Faut-il se préparer à tous les scénarios ?

 

Evoquer le danger, comme Emmanuel Macron sur l'Ukraine, risque-t-il de l'engendrer ? Les plus grands périls sont plutôt provoqués par l'ignorance, consciente ou non, des situations, note Michel Levy-Provençal.


 
 

Publié dans Les Echos le 19 mars 2024

Depuis quelques années, le terme « scénario » a quitté le champ sémantique exclusivement cinématographique pour entrer dans le langage courant. Pendant la crise du Covid , de 2020 à 2022, il ne se passait pas un jour sans que les médias, les responsables politiques et les dirigeants d'entreprises n'évaluent, n'anticipent ou ne nous préparent à « tous les scénarios ». Depuis lors, la planification de scénarios est devenue une pratique de plus en plus populaire dans les entreprises et au sein de l'administration publique.

Lancée dans les années 1960 par Pierre Wack, un Français qui travaillait à la Royal Dutch Shell, cette approche a sauvé l'entreprise à deux reprises, pendant les chocs pétroliers de 1973 et 1979. Avec son équipe, il a été le premier à imaginer des chocs à venir plausibles, à s'y projeter et à tenter de trouver des réponses afin de limiter les risques et saisir les opportunités qu'ils induisaient.

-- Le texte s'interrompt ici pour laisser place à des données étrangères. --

Rectum.out.p_ctg.gfa.seq.fa.len.linear.fa.bin.1271 (ParkinsonLab/ChickenGIT_modeling): oleate beta-oxidation
Organism: an organism or community that the file does not name
33 reactions.

reaction | equation | compartment | EC | gene rule | PMID
rxn00873_c0: Butanoate:CoA ligase (AMP-forming) | ATP + CoA + Butyrate => PPi + H+ + AMP + Butyryl-CoA | cytosol | 6.2.1.3 | - | -
rxn00947_c0: Palmitate:CoA ligase (AMP-forming) | ATP + CoA + Palmitate => PPi + H+ + AMP + Palmitoyl-CoA | cytosol | 6.2.1.3 | - | -
rxn05247_c0: FACOAL140(ISO) | ATP + CoA + fa1 => PPi + AMP + fa1coa | cytosol | 6.2.1.3 | - | -
rxn05248_c0: FACOAL150(anteiso) | ATP + CoA + fa4 => PPi + AMP + fa4coa | cytosol | 6.2.1.3 | - | -
rxn05249_c0: FACOAL150(ISO) | ATP + CoA + fa3 => PPi + AMP + fa3coa | cytosol | 6.2.1.3 | - | -
rxn05250_c0: FACOAL160(ISO) | ATP + CoA + fa6 => PPi + AMP + fa6coa | cytosol | 6.2.1.3 | - | -
rxn05251_c0: FACOAL170(anteiso) | ATP + CoA + fa12 => PPi + AMP + fa12coa | cytosol | 6.2.1.3 | - | -
rxn05252_c0: FACOAL170(ISO) | ATP + CoA + fa11 => PPi + AMP + fa11coa | cytosol | 6.2.1.3 | - | -
rxn05736_c0: acyl-coenzyme A ligase | ATP + CoA + Myristic acid => PPi + H+ + AMP + Myristoyl-CoA | cytosol | 6.2.1.3 | - | -
rxn08448_c0: fatty-acid-CoA ligase (decanoate transport via vectoral Co-A coupling) | ATP [cytosol] + CoA [cytosol] + H+ [extracellular space] + Decanoate [extracellular space] => PPi [cytosol] + 2 H+ [cytosol] + AMP [cytosol] + Decanoyl-CoA [cytosol] | several | 6.2.1.3 | - | -
rxn08449_c0: fatty-acid-CoA ligase (dodecanoate transport via vectoral Co-A coupling) | ATP [cytosol] + CoA [cytosol] + H+ [extracellular space] + ddca [extracellular space] => PPi [cytosol] + 2 H+ [cytosol] + AMP [cytosol] + Lauroyl-CoA [cytosol] | several | 6.2.1.3 | - | -
rxn08450_c0: fatty-acid-CoA ligase (tetradecanoate transport via vectoral Co-A coupling) | ATP [cytosol] + CoA [cytosol] + H+ [extracellular space] + Myristic acid [extracellular space] => PPi [cytosol] + 2 H+ [cytosol] + AMP [cytosol] + Myristoyl-CoA [cytosol] | several | 6.2.1.3 | - | -
rxn08451_c0: fatty-acid-CoA ligase (tetradecenoate transport via vectoral Co-A coupling) | ATP [cytosol] + CoA [cytosol] + H+ [extracellular space] + tetradecenoate [extracellular space] => PPi [cytosol] + H+ [cytosol] + AMP [cytosol] + Tetradecenoyl-CoA [cytosol] | several | 6.2.1.3 | - | -
rxn08452_c0: fatty-acid-CoA ligase (hexadecanoate transport via vectoral Co-A coupling) | ATP [cytosol] + CoA [cytosol] + H+ [extracellular space] + Palmitate [extracellular space] => PPi [cytosol] + 2 H+ [cytosol] + AMP [cytosol] + Palmitoyl-CoA [cytosol] | several | 6.2.1.3 | - | -
rxn08453_c0: fatty-acid-CoA ligase (hexadecenoate transport via vectoral Co-A coupling) | ATP [cytosol] + CoA [cytosol] + H+ [extracellular space] + hexadecenoate [extracellular space] => PPi [cytosol] + H+ [cytosol] + AMP [cytosol] + Hexadecenoyl-CoA [cytosol] | several | 6.2.1.3 | - | -
rxn08454_c0: fatty-acid-CoA ligase (octadecanoate transport via vectoral Co-A coupling) | ATP [cytosol] + CoA [cytosol] + H+ [extracellular space] + ocdca [extracellular space] => PPi [cytosol] + 2 H+ [cytosol] + AMP [cytosol] + strcoa [cytosol] | several | 6.2.1.3 | - | -
rxn08455_c0: fatty-acid-CoA ligase (octadecenoate transport via vectoral Co-A coupling) | ATP [cytosol] + CoA [cytosol] + H+ [extracellular space] + octadecenoate [extracellular space] => PPi [cytosol] + H+ [cytosol] + AMP [cytosol] + Octadecenoyl-CoA [cytosol] | several | 6.2.1.3 | - | -
rxn08456_c0: fatty-acid-CoA ligase (hexanoate transport via vectoral Co-A coupling) | ATP [cytosol] + CoA [cytosol] + H+ [extracellular space] + Hexanoate [extracellular space] => PPi [cytosol] + 2 H+ [cytosol] + AMP [cytosol] + Hexanoyl-CoA [cytosol] | several | 6.2.1.3 | - | -
rxn08457_c0: fatty-acid-CoA ligase (octanoate transport via vectoral Co-A coupling) | ATP [cytosol] + CoA [cytosol] + H+ [extracellular space] + octanoate [extracellular space] => PPi [cytosol] + 2 H+ [cytosol] + AMP [cytosol] + Octanoyl-CoA [cytosol] | several | 6.2.1.3 | - | -
rxn09444_c0: octanoyl-CoA ligase | ATP + CoA + octanoate => PPi + H+ + AMP + Octanoyl-CoA | cytosol | 6.2.1.3 | - | -
rxn09447_c0: fatty-acid--CoA ligase (octadecynoate) | ATP + CoA + octadecynoate => PPi + AMP + Octadecynoyl-CoA | cytosol | 6.2.1.3 | - | -
rxn09449_c0: acyl-coenzyme A ligase | ATP + CoA + ocdca => PPi + H+ + AMP + strcoa | cytosol | 6.2.1.3 | - | -
rxn09452_c0: acyl-coenzyme A ligase | ATP + CoA + ddca => PPi + H+ + AMP + Lauroyl-CoA | cytosol | 6.2.1.3 | - | -
rxn09453_c0: fatty-acid--CoA ligase (decanoate), peroxisomal | ATP + CoA + Decanoate => PPi + H+ + AMP + Decanoyl-CoA | cytosol | 6.2.1.3 | - | -
rxn10019_c0: fatty-acid--CoA ligase (Iso-C16:1) | ATP + CoA + Fatty acid (Iso-C16:1) <=> PPi + H+ + AMP + Iso-C16:1 CoA | cytosol | 6.2.1.3 | - | -
rxn10020_c0: fatty-acid--CoA ligase (anteiso-C17:1) | ATP + CoA + Fatty acid (Anteiso-C17:1) <=> PPi + H+ + AMP + Anteiso-C17:1 CoA | cytosol | 6.2.1.3 | - | -
rxn10021_c0: fatty-acid--CoA ligase (Iso-C17:1) | ATP + CoA + Fatty acid (Iso-C17:1) <=> PPi + H+ + AMP + Iso-C17:1 CoA | cytosol | 6.2.1.3 | - | -
rxn10404_c0: fatty-acid--CoA ligase (Iso-C14:0) | ATP + CoA + fa1 => PPi + AMP + Iso-C14:0 CoA | cytosol | 6.2.1.3 | - | -
rxn10405_c0: fatty-acid--CoA ligase (anteiso-C15:0) | ATP + CoA + fa4 => PPi + AMP + Anteiso-C15:0 CoA | cytosol | 6.2.1.3 | - | -
rxn10406_c0: fatty-acid--CoA ligase (Iso-C15:0) | ATP + CoA + fa3 => PPi + AMP + Iso-C15:0 CoA | cytosol | 6.2.1.3 | - | -
rxn10407_c0: fatty-acid--CoA ligase (Iso-C16:0) | ATP + CoA + fa6 => PPi + AMP + Iso-C16:0 CoA | cytosol | 6.2.1.3 | - | -
rxn10409_c0: fatty-acid--CoA ligase (Iso-C17:0) | ATP + CoA + fa11 => PPi + AMP + Iso-C17:0 CoA | cytosol | 6.2.1.3 | - | -
rxn12282_c0: acyl coa transferase (c18:1(c9)) | ATP + CoA + Oleate => PPi + H+ + AMP + cis-octadec-9-enoyl-coa | cytosol | 6.2.1.3 | - | -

La méthode a été si efficace qu'elle est aujourd'hui enseignée dans les grandes écoles de management et se diffuse largement.

Devoir

La semaine dernière, Emmanuel Macron s'est prononcé sur l'éventualité d'envoi de troupes au sol en Ukraine en rappelant que « notre devoir était de se préparer à tous les scénarios ». Certains commentateurs se sont inquiétés du risque autoréalisateur d'une telle démarche. Ont-ils raison ? Se préparer à un scénario que l'on craint risque-t-il de produire les conditions provoquant son avènement ?

Tous les experts en prospective et planification stratégique vous diront que les périls les plus importants sont plutôt provoqués par l'ignorance consciente ou non des situations que l'on craint le plus, et de ne s'intéresser qu'aux scénarios les plus probables, donc les moins surprenants. Ils ajoutent que c'est plutôt l'absence de préparation qui s'avère plus risquée que l'autoréalisation de certains scénarios.

Ils vous diront enfin que se préparer à tous les scénarios n'est pas pour autant suffisant et ils vous raconteront l'histoire d'une expédition dans les Alpes françaises au début du XXe siècle. Un groupe de randonneurs se perd dans les Alpes sous un épais brouillard. Leur situation est précaire, et ils ne savent pas comment retrouver leur chemin.

Carte

Le moral est bas, et les risques s'accumulent à mesure que le temps passe. Par chance, l'un des alpinistes trouve une carte dans son sac. Grâce à cette carte, le groupe parvient à se coordonner et à trouver un chemin sûr vers la sécurité. Ce n'est qu'une fois en sécurité et après examen de la carte qu'ils réalisent qu'elle n'était pas une carte des Alpes, mais des Pyrénées !

En définitive, les plans d'action construits à partir de scénarios servent surtout à se mettre en mouvement et à ne pas rester statique. Car ne rien faire constitue toujours l'option la plus risquée. En revanche, suivre aveuglément un plan peut s'avérer aussi très dangereux. Le plus important demeure d'analyser en permanence les informations issues du terrain et s'adapter en continu aux situations qui se présentent.

Emmanuel Macron a raison de se préparer à toutes les éventualités. Le risque de ne pas le faire est bien plus important que de provoquer le scénario que l'on prépare. Mais il faudra encore que nous apprenions, individuellement et collectivement, à être plus agiles et réactifs face à l'incertitude . Sur ce point, rien n'est plus paralysant que la peur. Aussi, plutôt que de choisir le registre anxiogène, il aurait peut-être mieux valu en dire moins, continuer à se préparer à toutes les éventualités, agir dans le secret et rassurer le plus grand nombre.